Так называемое музыкальное расследование – вообще-то, дело рискованное, хотя бы потому, что никаких окончательных суждений или юридических доказательств, никаких улик (ни за, ни против чего бы то ни было) мы все равно добыть не сможем, да и не стараемся, честно говоря. Законы музыки, гармонии и красоты предусматривают несколько иную меру ответственности, чем законы гражданские или уголовные. Убедило, проняло, заставило замолчать и прислушаться нас с вами то или иное произведение, а порой – несколько звучащих секунд, пара тактов, случайный набор звуков – или пролетело мимо ушей? Вот в чем вся штука… А если задело и не пролетело мимо, то – почему? И кто над кем, в конце концов, властен? Мы – над музыкой или она – над нами?
Оказывается, дело не в хронике событий и фактов, из которых составлена ткань чьей-то чужой и давно прошедшей жизни. А в том, что часто настоящая музыка оказывается стенографической записью наших собственных мыслей, мучений и умозаключений, более того, неожиданным образом – и записью нашей, еще не случившейся, истории, которую мы, собственно, и попытаемся расшифровать.
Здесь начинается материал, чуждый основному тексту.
r_2234No1: peroxisomal acyl-CoA thioesterase (16:1) (No1) | H2O [peroxisome] + palmitoleoyl-CoA(4-) [peroxisome] + 3.1214e-06 prot_P41903 [cytoplasm] → CoA [peroxisome] + H+ [peroxisome] + palmitoleate [peroxisome] | several | - | TES1 | -
r_2235No1: peroxisomal acyl-CoA thioesterase (18:1) (No1) | H2O [peroxisome] + oleoyl-CoA [peroxisome] + 3.1214e-06 prot_P41903 [cytoplasm] → CoA [peroxisome] + H+ [peroxisome] + oleate [peroxisome] | several | - | TES1 | -

Genes: TES1, ETR1, ELO1, ELO2, ELO3, IFA38, PHS1, TSC13
One subsystem of UTI89 (AuReMe/MeneVal), a genome-scale metabolic model of an organism or community that the file does not name: 8 reactions and 8 genes.

- ATP + 2,3-dihydroxybenzoate + H+ -> (2,3-dihydroxybenzoyl)adenylate + diphosphate in the cytosol. enterobactin synthetase component F, encoded by (UTI89_C0588) or (UTI89_C0596) or (UTI89_C2187) or (UTI89_C0597) or (UTI89_C0583).
- (2,3-dihydroxybenzoyl)adenylate + a holo-[EntB aryl-carrier protein] -> AMP + H+ + a 2,3-dihydroxybenzoyl-[EntB aryl-carrier protein] in the cytosol. enterobactin synthetase component F, encoded by (UTI89_C2187) or (UTI89_C0588) or (UTI89_C0596) or (UTI89_C0597) or (UTI89_C0583).
- a 2,3-dihydroxybenzoyl-[EntB aryl-carrier protein] + a seryl-[EntF L-seryl-carrier protein] -> a holo-[EntB aryl-carrier protein] + an N-(2,3-dihydroxybenzoyl)-seryl-[EntF L-seryl-carrier protein] + H+ in the cytosol. enterobactin synthetase component F, encoded by (UTI89_C0588) or (UTI89_C0596) or (UTI89_C2187) or (UTI89_C0583) or (UTI89_C0597).
- 3 an N-(2,3-dihydroxybenzoyl)-seryl-[EntF L-seryl-carrier protein] -> enterobactin + 3 a holo-[EntF L-seryl-carrier protein] in the cytosol. enterobactin synthetase component F, encoded by (UTI89_C0588) or (UTI89_C0596) or (UTI89_C2187) or (UTI89_C0597) or (UTI89_C0583).
- a holo-[EntF L-seryl-carrier protein] + (L-seryl)adenylate -> a seryl-[EntF L-seryl-carrier protein] + AMP + H+ in the cytosol. enterobactin synthetase component F, encoded by (UTI89_C0588) or (UTI89_C0596) or (UTI89_C2187) or (UTI89_C0583) or (UTI89_C0597).
- an apo-[EntB aryl-carrier protein] + CoA -> a holo-[EntB aryl-carrier protein] + adenosine 3',5'-bisphosphate + H+ in the cytosol. holo-[acyl-carrier protein] synthase, encoded by (UTI89_C2884) or (UTI89_C0583) or (UTI89_C3991) or (UTI89_C4265).
- L-serine + ATP + H+ -> (L-seryl)adenylate + diphosphate in the cytosol. enterobactin synthetase component F, encoded by (UTI89_C0588) or (UTI89_C0596) or (UTI89_C2187) or (UTI89_C0597) or (UTI89_C0583).
- an apo-[EntF L-seryl-carrier protein] + CoA -> a holo-[EntF L-seryl-carrier protein] + adenosine 3',5'-bisphosphate + H+ in the cytosol. holo-[acyl-carrier protein] synthase, encoded by (UTI89_C2884) or (UTI89_C0583) or (UTI89_C3991) or (UTI89_C4265).

Genes: UTI89_C0588, UTI89_C0596, UTI89_C2187, UTI89_C0597, UTI89_C0583, UTI89_C2884, UTI89_C3991, UTI89_C4265

Subsystem: enterobactin biosynthesis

Первым нашим расследованием будет история одной симфонии, где вопиющих логических противоречий и улик больше чем достаточно. Речь идет как раз о том, что мы уже давно слышим, – первой по счету из девяти симфоний Гyстава Малера.
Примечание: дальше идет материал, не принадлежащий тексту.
iGC535_input (zoey-rw/soil_microbe_GEMs): Glycolysis / Gluconeogenesis
Organism: an organism or community that the file does not name
16 reactions and 22 genes.
The model file names no subsystems; reactions are grouped by the subsystem or pathway that their identifiers have in BiGG, VMH, KEGG or MetaCyc.

1. Enolase, EC 4.2.1.11
   D-Glycerate 2-phosphate <-> H2O + Phosphoenolpyruvate  (cytosol)
   Genes: ALW85_RS05435

2. Pyruvate kinase, EC 2.7.1.40
   ADP + H+ + Phosphoenolpyruvate -> ATP + Pyruvate  (cytosol)
   Genes: ALW85_RS01715

3. Pyruvate dehydrogenase, EC 1.2.1, 1.2.1.51, 1.2.4.1
   CoA + NAD+ + Pyruvate -> Acetyl-CoA + CO2 + NADH  (cytosol)
   Genes: ALW85_RS01900 or (ALW85_RS04040 and ALW85_RS11260 and ALW85_RS12095) or ALW85_RS01905

4. Phosphoenolpyruvate synthase, EC 2.7.9.2
   ATP + H2O + Pyruvate -> AMP + 2 H+ + Phosphoenolpyruvate + Phosphate  (cytosol)
   Genes: ALW85_RS12335

5. Glycine-cleavage complex, EC 1.8.1.4
   Dihydrolipolprotein + NAD+ -> H+ + Lipoylprotein + NADH  (cytosol)
   Genes: ALW85_RS03200 and ALW85_RS03205

6. Phosphoglycerate mutase, EC 5.4.2.1, 5.4.2.11, 5.4.2.12
   D-Glycerate 2-phosphate <-> 3-Phospho-D-glycerate  (cytosol)
   Genes: ALW85_RS00925 or ALW85_RS09275

7. Phosphoglycerate kinase, EC 2.7.2.3
   3-Phospho-D-glycerate + ATP <-> 3-Phospho-D-glyceroyl phosphate + ADP  (cytosol)
   Genes: ALW85_RS01720

8. Glyceraldehyde-3-phosphate dehydrogenase, EC 1.2.1.12, 1.2.1.59
   Glyceraldehyde 3-phosphate + NAD+ + Phosphate <-> 3-Phospho-D-glyceroyl phosphate + H+ + NADH  (cytosol)
   Genes: ALW85_RS01725

9. Glucose-1-phosphate adenylyltransferase, EC 2.7.7.27
   ATP + D-Glucose 1-phosphate + H+ -> ADPglucose + Diphosphate  (cytosol)
   Genes: ALW85_RS10575

10. Glycogen synthase (ADPGlc), EC 2.4.1.21
   ADPglucose -> ADP + Glycogen + H+  (cytosol)
   Genes: ALW85_RS11830

11. 1,4-alpha-glucan branching enzyme (glycogen -> bglycogen), EC 2.4.1.18
   Glycogen -> Branching glycogen  (cytosol)
   Genes: ALW85_RS10570

12. Glucose-6-phosphate isomerase, EC 5.3.1.9
   D-Glucose 6-phosphate <-> D-Fructose 6-phosphate  (cytosol)
   Genes: ALW85_RS11825

13. Phosphofructokinase, EC 2.7.1.11
   ATP + D-Fructose 6-phosphate -> ADP + D-Fructose 1,6-bisphosphate + H+  (cytosol)
   Genes: ALW85_RS10065

14. Fructose-bisphosphate aldolase, EC 4.1.2.13
   D-Fructose 1,6-bisphosphate <-> Dihydroxyacetone phosphate + Glyceraldehyde 3-phosphate  (cytosol)
   Genes: ALW85_RS01710

15. Triose-phosphate isomerase, EC 5.3.1.1
   Dihydroxyacetone phosphate <-> Glyceraldehyde 3-phosphate  (cytosol)
   Genes: ALW85_RS09265

16. Fructose-bisphosphatase, EC 3.1.3.11
   D-Fructose 1,6-bisphosphate + H2O -> D-Fructose 6-phosphate + Phosphate  (cytosol)
   Genes: ALW85_RS02755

Малер – одногодок Антона Павловича Чехова (прожил, правда, чуть дольше, но все равно до обидного коротко, 51 год) и оставил по себе загадок не меньше, зато куда больше кривотолков, непонимания, запретов, возмущения и недоумения у высоколобых ценителей музыки. Кстати, было время, когда «ценители», которых еще называют «искусствоведами в штатском», совершенно серьезно запрещали не только его играть и петь, но даже выдавать на руки его партитуры в нотных библиотеках, утверждая, что это «дегенеративная», «вырожденческая» и чрезвычайно вредная музыка. И в сталинской советской империи, и в гитлеровском «тысячелетнем рейхе» – почти одновременно в двух странах и почти одинаковыми словами. К чему бы это? Чем мог музыкант, умерший в 1911 году, так сильно насолить строителям светлого будущего за колючей проволокой, да еще и быть опасным для них столько лет тому вперед? Политики и политика тут, однако же, совершенно ни при чем.
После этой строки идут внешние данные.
blankName (saracardoso/Metabolic_Models): Glucocorticoid biosynthesis
Organism: Homo sapiens
11 reactions and 8 genes.

1. MAR01979, EC 1.1.1.145
   NAD+ + pregnenolone -> H+ + NADH + pregn-5-ene-3,20-dione  (cytosol)
   Genes: HSD3B1 or HSD3B2
   Evidence: PMID 2243100, 2770297, 1944309, 12832414 Closed in the default model.

2. MAR01980, EC 5.3.3.1
   pregn-5-ene-3,20-dione -> progesterone  (cytosol)
   Genes: HSD3B1 or HSD3B2
   Evidence: PMID 2243100, 2770297, 1944309, 12832414 Closed in the default model.

3. MAR01981, EC 1.14.99.9
   H+ + NADPH + O2 + progesterone -> 17alpha-hydroxyprogesterone + H2O + NADP+  (cytosol)
   Genes: CYP17A1
   Evidence: PMID 10406467

4. MAR01985, EC 1.14.99.-
   17alpha-hydroxyprogesterone + NADPH + O2 -> 4-androstene-3,17-dione + acetate + H2O + NADP+  (cytosol)
   Genes: CYP17A1 or BCO2
   Evidence: PMID 7578007, 10049998, 10049998, 7578007

5. MAR01988, EC 1.14.99.10
   17alpha-hydroxyprogesterone + H+ + NADPH + O2 -> 11-deoxycortisol + H2O + NADP+  (cytosol)
   Genes: CYP21A2
   Evidence: PMID 3487786, 3038528

6. MAR01987, EC 1.14.99.-
   17alpha-hydroxyprogesterone + NADPH + O2 <-> 4-androstene-3,17-dione + acetate + H2O + NADP+  (endoplasmic reticulum)
   Genes: CYP17A1 or BCO2
   Evidence: PMID 7578007, 10049998, 10049998, 7578007

7. MAR01995, EC 1.14.15.4
   11-deoxycortisol + H+ + NADPH + O2 -> cortisol + H2O + NADP+  (mitochondria)
   Genes: CYP11B1 or CYP11B2
   Evidence: PMID 2592361, 1741400, 9536209 Closed in the default model.

8. MAR02000, EC 1.14.15.4, 1.14.99.-
   cortisol + H+ + 2 NADPH + O2 -> 11beta-hydroxyandrost-4-ene-3,17-dione + acetate + 2 H2O + 2 NADP+  (mitochondria)
   Genes: CYP17A1 or CYP11B1 or CYP11B2 or BCO2
   Evidence: PMID 10049998

9. MAR01996, EC 1.1.1.146
   cortisol + NADP+ -> cortisone + H+ + NADPH  (cytosol)
   Genes: HSD11B1
   Evidence: PMID 1885595

10. MAR01999, EC 1.14.15.4, 1.14.99.9
   cortisol + H+ + 2 NADPH + O2 -> 11beta-hydroxyandrost-4-ene-3,17-dione + acetate + 2 H2O + 2 NADP+  (cytosol)
   Genes: CYP17A1 or CYP11B1 or CYP11B2 or BCO2
   Evidence: PMID 10049998

11. MAR02001, EC 1.14.15.4, 1.14.99.-
   cortisol + H+ + 2 NADPH + O2 -> 11beta-hydroxyandrost-4-ene-3,17-dione + acetate + 2 H2O + 2 NADP+  (endoplasmic reticulum)
   Genes: CYP17A1 or CYP11B1 or CYP11B2 or BCO2
   Evidence: PMID 10049998 Closed in the default model.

1892‑й год. Гамбург. В местной опере дается первая на немецком языке постановка Евгения Онегина Чайковского. Петр Ильич – в восторге от того, что за пультом стоит не просто ремесленник и не просто капельмейстер, а настоящий артист и человек, способный читать чужую музыку как свою. Это 32-летний Густав Малер. Как он работал? Чего требовал от музыкантов? Лаской ли, кнутом ли – он заставлял их играть так, что музыка Чайковского преображалась буквально на глазах у Петра Ильича.
Мы не расстаемся с Петром Ильичом – он нам еще понадобится в качестве бесценного свидетеля и очень важной в нашей истории персоны, хотя история-то вроде совсем не о нем. Но, все же! Что надо было сделать, чтобы получить от него такую путевку в жизнь? И это при том, что ни Чайковский, ни добрая половина людей (а то и все три четверти), слышавших Малера при его жизни и знавших, что такой Густав Малер вообще существует, ничего не знали о его занятиях сочинительством. А те оставшиеся, кто знали (половина ли их была, четверть, осьмушка – кто считал?), знали о нем лишь то, что это выдающийся дирижер, который, кажется, сочинил что-то эклектичное, то есть разнородные музыкальные находки смешал в одну кучу так, что лучше бы и не сочинял ничего. Откуда они это взяли, мы тоже разберемся, но сначала – что же там мог такого найти Петр Ильич? Или, например, Сергей Рахманинов (которому Малер дирижировал американскую премьеру его Третьего фортепианного концерта в нью-йоркском Карнеги-холле), тоже опомниться, говорят, не мог, что за чудо-капельмейстер этот Малер!
А все дело в том, что, во-первых, Малер все, что слышал, всегда принимал лично на свой счет. Так было и с Евгением Онегиным, и с Бетховеном, которому Малер, не стесняясь, дописывал в партитуру лишние инструменты, чтобы лучше, резче, острее было слышно. Во-вторых, с самого начала, только беря партитуру в руки, Малер знал, что музыка – это не то, что там мелкими черными значками нарисовано, а – то, что он с ней сделает. Он не боялся того, чего боялись (или, скажем мягко, справедливо опасались) другие маэстро – позволять себе вольности и доверять именно своему дирижерскому глазу, своему слуху, своим эмоциям.